Stored items:

───

A KEGG organism pathway
Organism: Remersonia thermophila (Eukaryotes > Fungi > Ascomycetes > Sordariomycetes)

## Reaction sequence 1
1. GTP => 2,5-Diamino-6-(5-phospho-D-ribosylamino)pyrimidin-4(3H)-one. GTP + 4 H2O <=> Formate + 2,5-Diamino-6-(5-phospho-D-ribosylamino)pyrimidin-4(3H)-one + 2 Orthophosphate (R00425, EC 3.5.4.25). Catalysed by GTP cyclohydrolase II: VTJ83DRAFT_4093 (98125188).
2. 2,5-Diamino-6-(5-phospho-D-ribosylamino)pyrimidin-4(3H)-one => 2,5-Diamino-6-(5-phospho-D-ribitylamino)pyrimidin-4(3H)-one. 2,5-Diamino-6-(5-phospho-D-ribosylamino)pyrimidin-4(3H)-one + NADH + H+ <=> 2,5-Diamino-6-(5-phospho-D-ribitylamino)pyrimidin-4(3H)-one + NAD+ (R09375, EC 1.1.1.302). Catalysed by 2,5-diamino-6-(ribosylamino)-4(3H)-pyrimidinone 5'-phosphate reductase: VTJ83DRAFT_4940 (98126129). Alternatively: 2,5-Diamino-6-(5-phospho-D-ribosylamino)pyrimidin-4(3H)-one + NADPH + H+ <=> 2,5-Diamino-6-(5-phospho-D-ribitylamino)pyrimidin-4(3H)-one + NADP+ (R09376, EC 1.1.1.302). Catalysed by 2,5-diamino-6-(ribosylamino)-4(3H)-pyrimidinone 5'-phosphate reductase: VTJ83DRAFT_4940.
3. 2,5-Diamino-6-(5-phospho-D-ribitylamino)pyrimidin-4(3H)-one => 5-Amino-6-(5'-phospho-D-ribitylamino)uracil. Reaction R09377. No gene of this genome is placed on this step.
4. 5-Amino-6-(5'-phospho-D-ribitylamino)uracil => 5-Amino-6-(1-D-ribitylamino)uracil. Reaction R07280. No gene of this genome is placed on this step.
5. New starting compound: D-Ribulose 5-phosphate => L-3,4-Dihydroxybutan-2-one 4-phosphate. D-Ribulose 5-phosphate <=> L-3,4-Dihydroxybutan-2-one 4-phosphate + Formate (R07281, EC 4.1.99.12). Catalysed by 3,4-dihydroxy 2-butanone 4-phosphate synthase: VTJ83DRAFT_7282 (98128731).
6. 5-Amino-6-(1-D-ribitylamino)uracil + L-3,4-Dihydroxybutan-2-one 4-phosphate => 6,7-Dimethyl-8-(D-ribityl)lumazine. 5-Amino-6-(1-D-ribitylamino)uracil + L-3,4-Dihydroxybutan-2-one 4-phosphate <=> 6,7-Dimethyl-8-(D-ribityl)lumazine + 2 H2O + Orthophosphate (R04457, EC 2.5.1.78). Catalysed by 6,7-dimethyl-8-ribityllumazine synthase: VTJ83DRAFT_2069 (98122942).
7. 6,7-Dimethyl-8-(D-ribityl)lumazine => Riboflavin. 2 6,7-Dimethyl-8-(D-ribityl)lumazine <=> Riboflavin + 5-Amino-6-(1-D-ribitylamino)uracil (R00066, EC 2.5.1.9). Catalysed by riboflavin synthase: VTJ83DRAFT_2347 (98123251).
8. Riboflavin => FMN. ATP + Riboflavin <=> ADP + FMN (R00549, EC 2.7.1.26). Catalysed by riboflavin kinase: VTJ83DRAFT_7306 (98128758).
9. FMN => FAD. ATP + FMN <=> Diphosphate + FAD (R00161, EC 2.7.7.2). Catalysed by FAD synthetase: VTJ83DRAFT_1324 (98122115).

## Further reactions
FMN => Riboflavin. FMN + H2O <=> Riboflavin + Orthophosphate (R00548, EC 3.1.3.2). Catalysed by acid phosphatase: VTJ83DRAFT_1175 (98121949).
Dimethylallyl diphosphate => Dimethylallyl phosphate. Dimethylallyl diphosphate + H2O <=> Dimethylallyl phosphate + Orthophosphate (R12896, EC 3.6.1.-). Catalysed by ADP-ribose diphosphatase: VTJ83DRAFT_2741 (98123689), VTJ83DRAFT_3693 (98124743).

This pathway is Riboflavin metabolism - Remersonia thermophila.
KEGG pathway rthe00740
Class: Metabolism > Metabolism of cofactors and vitamins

───

Exercise details
From the records above, reproduce exactly the lines from the one with "5-Amino-6-(5'-phospho-D-ribitylamino)uracil. Reaction R09377." to the one with "5. New starting", both included, and no others.

Reply
3. 2,5-Diamino-6-(5-phospho-D-ribitylamino)pyrimidin-4(3H)-one => 5-Amino-6-(5'-phospho-D-ribitylamino)uracil. Reaction R09377. No gene of this genome is placed on this step.
4. 5-Amino-6-(5'-phospho-D-ribitylamino)uracil => 5-Amino-6-(1-D-ribitylamino)uracil. Reaction R07280. No gene of this genome is placed on this step.
5. New starting compound: D-Ribulose 5-phosphate => L-3,4-Dihydroxybutan-2-one 4-phosphate. D-Ribulose 5-phosphate <=> L-3,4-Dihydroxybutan-2-one 4-phosphate + Formate (R07281, EC 4.1.99.12). Catalysed by 3,4-dihydroxy 2-butanone 4-phosphate synthase: VTJ83DRAFT_7282 (98128731).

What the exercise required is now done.